**Work to complete:**
Copy out, from the entries below, each line holding the string "domain".

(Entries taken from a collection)
══════════
Organism: Homo sapiens
Source: GenCC gene-disease validity submissions

Genes (1):
- CRYGD (crystallin gamma D): strong (autosomal dominant, Ambry Genetics); strong (autosomal dominant, Labcorp Genetics (formerly Invitae)) PMID:10704279 PMID:17724170; definitive (autosomal dominant, G2P) PMID:9927684 PMID:10521291

Disease: cataract 4 multiple types
Identifier: MONDO:0007281
carbonyl reductase (NADPH) activity (GO:0004090)
Homo sapiens, miEAA, GO Annotations indirect mature

microRNAs (38):
hsa-miR-3161, hsa-miR-153-5p, hsa-miR-7110-5p, hsa-miR-1275, hsa-miR-744-5p, hsa-miR-4443, hsa-miR-93-3p, hsa-miR-6842-5p, hsa-miR-3663-3p, hsa-miR-6751-5p, hsa-miR-6803-5p, hsa-miR-6797-5p, hsa-miR-3174, hsa-miR-181d-5p, hsa-miR-124-3p, hsa-miR-7109-5p, hsa-miR-1255a, hsa-miR-921, hsa-miR-1249-5p, hsa-miR-1909-5p, hsa-miR-6835-5p, hsa-miR-484, hsa-miR-5694, hsa-miR-1-3p, hsa-miR-1255b-5p,
hsa-miR-3177-3p, hsa-miR-6752-5p, hsa-miR-2392, hsa-miR-323a-3p, hsa-miR-3606-5p, hsa-miR-186-5p, hsa-miR-1265, hsa-miR-190a-3p, hsa-miR-599, hsa-miR-92a-3p, hsa-miR-1250-3p, hsa-miR-4665-5p, hsa-miR-6515-5p
Organism: Homo sapiens
Source: Harmonizome dataset CCLE Cell Line Gene Mutation Profiles
Set type: cell line
Association: gene-cell line associations by mutation of gene in cell line
Measurement: gene mutation by hybrid capture sequencing

Genes (32):
RPS6KC1, NEXMIF, BIRC6, TGFBR2, CLTCL1, RGS22, RIPK3, AAK1, GLI2, LRP2, MAML2, PTPRD, MAML3, NCAM1, TRPS1, MET, BCR, DBF4, PDE4DIP, MIEN1, RECQL4, BRAF, OBSCN, DNAH8, NCOA3,
PRKDC, RBBP8, FAS, CXCR4, PIK3C2G, TRIM42, PRKCG

Gene set: NCIH1755
disease: adenocarcinoma; non-small cell lung cancer (lung primary) (Cell Line Ontology, CLO_0008016)
Organism: Sus scrofa
Source: Gene Ontology annotations
Aspect: molecular function
Evidence codes: IEA electronic annotation

Genes annotated directly (3):
- ROBO1 (roundabout guidance receptor 1): enables, IEA
- STK11 (serine/threonine kinase 11): enables, IEA
- ZXDC (ZXD family zinc finger C): enables, IEA

Further genes annotated to more specific terms (7):
- AATF (apoptosis antagonizing transcription factor)
- DAPK3 (death associated protein kinase 3)
- PAWR (pro-apoptotic WT1 regulator)
- JDP2 (Jun dimerization protein 2)
- ATF4 (activating transcription factor 4)
- ATF2 (activating transcription factor 2)
- NRL (neural retina leucine zipper)

GO term: LRR domain binding
Binding to a LRR domain (leucine rich repeats) of a protein.
Identifier: GO:0030275
Parent terms: is a protein domain specific binding
Child terms with annotated genes: leucine zipper domain binding (7)
Term: aplastic anemia
Species: Homo sapiens
Database: DISEASES (Jensen lab), knowledge channel; confidence from 1 to 5
Description: A normocytic anemia that is characterized by a deficiency of red blood cells, white blood cells and platelets produced by bone marrow.
Identifier: DOID:12449
Synonyms: aplastic anemias; hypoplastic anemia; hypoplastic anemias
Parent terms: is a normocytic anemia; is a Bone Marrow Failure Disorders
Child terms with annotated genes: congenital hypoplastic anemia (48); sideroblastic anemia (4)

Genes annotated directly: confidence 5, MedlinePlus | confidence 4, UniProtKB-KW (37):
- BRCA2 (BRCA2 DNA repair associated)
- FANCE (FA complementation group E)
- FANCL (FA complementation group L)
- TSR2 (TSR2 ribosome maturation factor)
- RPL5 (ribosomal protein L5)
- RPS10 (ribosomal protein S10)
- FANCI (FA complementation group I)
- FANCG (FA complementation group G)
- FANCC (FA complementation group C)
- RPS24 (ribosomal protein S24)
- PALB2 (partner and localizer of BRCA2)
- BRIP1 (BRCA1 interacting DNA helicase 1)
- RPS17 (ribosomal protein S17)
- ERCC4 (ERCC excision repair 4, endonuclease catalytic subunit)
- BRCA1 (BRCA1 DNA repair associated)
- RPL27 (ribosomal protein L27)
- RAD51 (RAD51 recombinase)
- XRCC2 (X-ray repair cross complementing 2)
- RPS26 (ribosomal protein S26)
- FANCA (FA complementation group A)
- RPL26 (ribosomal protein L26)
- RPL35A (ribosomal protein L35a)
- FANCF (FA complementation group F)
- RPL15 (ribosomal protein L15)
- RPS29 (ribosomal protein S29)
- RPS28 (ribosomal protein S28)
- RFWD3 (ring finger and WD repeat domain 3)
- SLX4 (SLX4 structure-specific endonuclease subunit)
- RAD51C (RAD51 paralog C)
- FANCB (FA complementation group B)
- RPS19 (ribosomal protein S19)
- RPS7 (ribosomal protein S7)
- FANCD2 (FA complementation group D2)
- RPL11 (ribosomal protein L11)
- MAD2L2 (mitotic arrest deficient 2 like 2)
- UBE2T (ubiquitin conjugating enzyme E2 T)
- RPS27 (ribosomal protein S27)

Genes annotated directly: confidence 4, UniProtKB-KW (4):
HEATR3, RPL18, RPL35, RPS15A

Genes annotated directly: confidence 5, MedlinePlus (7):
FAAP100 FANCM GATA1 RPL31 RPL36 RPS15 RPS27A

Further genes annotated to more specific terms (4):
ABCB7, ALAS2, SLC40A1, TRNT1
2-hydroxy-ATP hydrolase activity
Rattus norvegicus, Gene Ontology annotations

Catalysis of the reaction: 2-hydroxy-ATP + H2O = 2-hydroxy-AMP + H+ + diphosphate.

Identifier: GO:0106377
Parent terms: is a nucleoside triphosphate diphosphatase activity
Aspect: molecular function
Evidence codes: IEA electronic annotation; ISO sequence orthology; ISS sequence or structural similarity

Genes annotated directly (1):
- Nudt1 (nudix hydrolase 1): enables, ISS; IEA; ISO
Organism: Mus musculus
Source: miEAA, miRTarBase mature

microRNAs (8):
mmu-miR-1900 mmu-miR-1943-5p mmu-miR-1966-5p mmu-miR-3110-5p mmu-miR-337-3p mmu-miR-5125 mmu-miR-767 mmu-miR-770-5p

microRNA set: Ttc38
══════════
**Completed exercise:**
GO term: LRR domain binding
Binding to a LRR domain (leucine rich repeats) of a protein.
Parent terms: is a protein domain specific binding
Child terms with annotated genes: leucine zipper domain binding (7)
- RFWD3 (ring finger and WD repeat domain 3)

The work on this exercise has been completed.